What is expected. Only the lines from the beginning of the data below through the line containing "- Lysine degradation: 5, 4" belong in the response, each copied exactly.

The data.
>>>>>
iCN718 strain model 470.775: genome-scale metabolic model of Acinetobacter baumannii strain 470.775
A strain model derived from iCN718 by gene presence; gene names are those of the reference strain.

The model has 1015 reactions, 888 metabolites and 708 genes. Metabolites by compartment: cytosol 767, extracellular space 119, periplasm 1, endoplasmic reticulum 1.

Subsystems (reactions, genes):
- Extracellular exchange: 119, 0
- Reactions with no subsystem: 67, 29
- Purine metabolism: 41, 28
- Pyrimidine metabolism: 27, 15
- Phenylalanine, tyrosine and tryptophan biosynthesis: 25, 27
- Glycerophospholipid metabolism: 24, 32
- Glycine, serine and threonine metabolism: 20, 37
- Urea cycle and metabolism of amino groups: 20, 25
- Porphyrin and chlorophyll metabolism: 20, 14
- Pyruvate metabolism: 19, 28
- Arginine and proline metabolism: 18, 13
- Histidine metabolism: 18, 28
- Nicotinate and nicotinamide metabolism: 18, 16
- Glycolysis/ Gluconeogenesis: 17, 30
- Tyrosine metabolism: 17, 40
- Ubiquinone biosynthesis: 16, 8
- Butanoate metabolism: 15, 42
- Valine, leucine and isoleucine biosynthesis: 14, 15
- Purine metabolism (De novo): 14, 15
- Valine, leucine and isoleucine degradation: 14, 28
- Folate biosynthesis: 14, 16
- Nitrogen metabolism: 13, 15
- Lipopolysaccharide biosynthesis: 13, 13
- Methionine metabolism: 12, 12
- Cysteine metabolism: 12, 10
- TCA cycle: 11, 17
- Pentose phosphate pathway: 11, 11
- Aminosugars metabolism: 11, 9
- Propanoate metabolism: 11, 25
- Lysine biosynthesis: 11, 14
- Phenylalanine metabolism: 11, 29
- Tryptophan metabolism: 11, 18
- Peptidoglycan biosynthesis: 11, 9
- Vitamin B6 metabolism: 11, 7
- Pantothenate and CoA biosynthesis: 11, 10
- Biosynthesis of steroids: 10, 7
- Riboflavin metabolism: 10, 8
- Glyoxylate and dicarboxylate metabolism: 9, 10
- Fatty acid metabolism: 9, 15
- Thiamine metabolism: 9, 8
- One carbon pool by folate: 9, 7
- Pyrimidine metabolism (De novo): 8, 7
- Alanine and aspartate metabolism: 8, 10
- Intracellular demand: 8, 0
- Oxidative phosphorylation: 7, 30
- Glycerolipid metabolism: 7, 10
- Glutamate metabolism: 7, 13
- Selenoamino acid metabolism: 7, 8
- Fructose and mannose metabolism: 6, 16
- Sulfur metabolism: 6, 6
- Biotin metabolism: 6, 5
- Nucleotide sugars metabolism: 5, 2
- beta-Alanine metabolism: 5, 7
- Glutathione metabolism: 5, 8
- Lysine degradation: 5, 4
- Fatty acid biosynthesis: 4, 16
- Starch and sucrose metabolism: 3, 2
- Aminophosphonate metabolism: 3, 5
- FUM transport: 3, 3
- ALA transport: 3, 1
- ARG transport: 3, 1
- ASN transport: 3, 0
- GLN transport: 3, 0
- GLU transport: 3, 6
- GLY transport: 3, 0
- PRO transport: 3, 4
- Galactose metabolism: 2, 3
- D-Glutamine and D-glutamate metabolism: 2, 4
- D-Alanine metabolism: 2, 3
- Biomass and maintenance functions: 2, 0
- MAL transport: 2, 2
- SUCC transport: 2, 1
- ASP transport: 2, 5
- CYS transport: 2, 0
- HIS transport: 2, 4
- ILE transport: 2, 1
- LEU transport: 2, 1
- LYS transport: 2, 5
- MET transport: 2, 6
- PHE transport: 2, 4
- SER transport: 2, 0
- THR transport: 2, 0
- TYR transport: 2, 3
- VAL transport: 2, 1
- Cyanoamino acid metabolism: 2, 1
- Transport, Extracellular: 2, 2
- Pentose and glucuronate interconversions: 1, 1
- Ascorbate and aldarate metabolism: 1, 4
- Inositol metabolism: 1, 2
- Taurine and hypotaurine metabolism: 1, 1
- Coenzymes and prosthetic groups: 1, 2
- IMAL transport: 1, 0
- FRU transport: 1, 0
- GLC transport: 1, 0
- GLUC transport: 1, 0
- MLT transport: 1, 0
- MNT transport: 1, 0
- NAGA transport: 1, 0
- SUC transport: 1, 0
- TRE transport: 1, 0
- 2PG transport: 1, 0
- 3PG transport: 1, 0
- AKG transport: 1, 1
- CIT transport: 1, 0
- FORMATE transport: 1, 0
- ICIT transport: 1, 0
- GLYCOLATE transport: 1, 0
- NO3 transport: 1, 4
- PI transport: 1, 1
- SLF transport: 1, 4
- DALA transport: 1, 0
- DGLU transport: 1, 0
- TRP transport: 1, 3
- DSER transport: 1, 0
- ORN transport: 1, 1
- PTRC transport: 1, 0
- SPRMD transport: 1, 0
- UREA transport: 1, 0
- CHOLINE transport: 1, 4
- ADN transport: 1, 0
- CYTD transport: 1, 0
- DA transport: 1, 0
- DC transport: 1, 0
- DG transport: 1, 0
- DT transport: 1, 0
- DU transport: 1, 0
- GSN transport: 1, 0
- URI transport: 1, 0
- CT transport: 1, 2
- XAN transport: 1, 1
- URA transport: 1, 3
- TR transport: 1, 7
- ETHA transport: 1, 0
- BETAINE transport: 1, 1
- BZ transport: 1, 0
- Glycolysis/Gluconeogensis/Butanoate metabolism: 1, 0
- Fatty acid biosynthesis             (nonanoic acid; c9:0): 1, 8
- Fatty acid biosynthesis             (decanoic acid; c10:0): 1, 8
- Fatty acid biosynthesis         (undecanoic acid; c11:0): 1, 8
- Fatty acid biosynthesis         (dodecanoic acid; c12:0): 1, 8
- Fatty acid biosynthesis           (tridecanoic acid; c13:0): 1, 8
- Fatty acid biosynthesis       (tetradecanoic acid; c14:0): 1, 8
- Fatty acid biosynthesis     (pentadecanoic acid; c15:0): 1, 8
- Fatty acid biosynthesis     (pentadecenoic acid; c15:1): 1, 8
- Fatty acid biosynthesis      (hexadecanoic acid; c16:0): 1, 8
- Fatty acid biosynthesis      (hexadecenoic acid; c16:1): 1, 8
- Fatty acid biosynthesis     (heptadecanoic acid; c17:0): 1, 8
- Fatty acid biosynthesis     (heptadecenoic acid; c17:1): 1, 8
- Fatty acid biosynthesis      (octadecanoic acid; c18:0): 1, 8
- Fatty acid biosynthesis      (octadecenoic acid; c18:1): 1, 8
- Fatty acid biosynthesis     (nonadecanoic acid; c19:0): 1, 8
- Fatty acid biosynthesis     (nonadecenoic acid; c19:1): 1, 8
- Fatty acid biosynthesis          (eicosanoic acid; c20:0): 1, 8
- Fatty acid metabolism           (decanoic acid; c10:0): 1, 24
- Fatty acid metabolism           (dodecanoic acid; c12:0): 1, 24
- Fatty acid metabolism        (tetradecanoic acid; c14:0): 1, 24
- Fatty acid metabolism      (pentadecanoic acid; c15:0): 1, 24
- Fatty acid metabolism       (hexadecanoic acid; c16:0): 1, 24
- Fatty acid metabolism       (hexadecenoic acid; c16:1): 1, 24
- Fatty acid metabolism       (heptadecanoic acid; c17:0): 1, 24
- Fatty acid metabolism       (heptadecenoic acid; c17:1): 1, 24
- Fatty acid metabolism        (octadecanoic acid; c18:0): 1, 24
- Fatty acid metabolism        (octadecenoic acid; c18:1): 1, 24
- Intracellular source/sink: 1, 0

Biomass reaction BIOMASS__3: 46 ATP C10H12N5O13P3 + 0.03 Cav c + 0.02 Lipids c + 0.005 Lps c + 0.027 Peptido + 0.04 Phospholipid c + 0.6 protein + 0.19 RNA c => 46 ADP C10H12N5O10P2 + Biomass: total + 46 Phosphate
<<<<<
Solution for this problem.
iCN718 strain model 470.775: genome-scale metabolic model of Acinetobacter baumannii strain 470.775
A strain model derived from iCN718 by gene presence; gene names are those of the reference strain.

The model has 1015 reactions, 888 metabolites and 708 genes. Metabolites by compartment: cytosol 767, extracellular space 119, periplasm 1, endoplasmic reticulum 1.

Subsystems (reactions, genes):
- Extracellular exchange: 119, 0
- Reactions with no subsystem: 67, 29
- Purine metabolism: 41, 28
- Pyrimidine metabolism: 27, 15
- Phenylalanine, tyrosine and tryptophan biosynthesis: 25, 27
- Glycerophospholipid metabolism: 24, 32
- Glycine, serine and threonine metabolism: 20, 37
- Urea cycle and metabolism of amino groups: 20, 25
- Porphyrin and chlorophyll metabolism: 20, 14
- Pyruvate metabolism: 19, 28
- Arginine and proline metabolism: 18, 13
- Histidine metabolism: 18, 28
- Nicotinate and nicotinamide metabolism: 18, 16
- Glycolysis/ Gluconeogenesis: 17, 30
- Tyrosine metabolism: 17, 40
- Ubiquinone biosynthesis: 16, 8
- Butanoate metabolism: 15, 42
- Valine, leucine and isoleucine biosynthesis: 14, 15
- Purine metabolism (De novo): 14, 15
- Valine, leucine and isoleucine degradation: 14, 28
- Folate biosynthesis: 14, 16
- Nitrogen metabolism: 13, 15
- Lipopolysaccharide biosynthesis: 13, 13
- Methionine metabolism: 12, 12
- Cysteine metabolism: 12, 10
- TCA cycle: 11, 17
- Pentose phosphate pathway: 11, 11
- Aminosugars metabolism: 11, 9
- Propanoate metabolism: 11, 25
- Lysine biosynthesis: 11, 14
- Phenylalanine metabolism: 11, 29
- Tryptophan metabolism: 11, 18
- Peptidoglycan biosynthesis: 11, 9
- Vitamin B6 metabolism: 11, 7
- Pantothenate and CoA biosynthesis: 11, 10
- Biosynthesis of steroids: 10, 7
- Riboflavin metabolism: 10, 8
- Glyoxylate and dicarboxylate metabolism: 9, 10
- Fatty acid metabolism: 9, 15
- Thiamine metabolism: 9, 8
- One carbon pool by folate: 9, 7
- Pyrimidine metabolism (De novo): 8, 7
- Alanine and aspartate metabolism: 8, 10
- Intracellular demand: 8, 0
- Oxidative phosphorylation: 7, 30
- Glycerolipid metabolism: 7, 10
- Glutamate metabolism: 7, 13
- Selenoamino acid metabolism: 7, 8
- Fructose and mannose metabolism: 6, 16
- Sulfur metabolism: 6, 6
- Biotin metabolism: 6, 5
- Nucleotide sugars metabolism: 5, 2
- beta-Alanine metabolism: 5, 7
- Glutathione metabolism: 5, 8
- Lysine degradation: 5, 4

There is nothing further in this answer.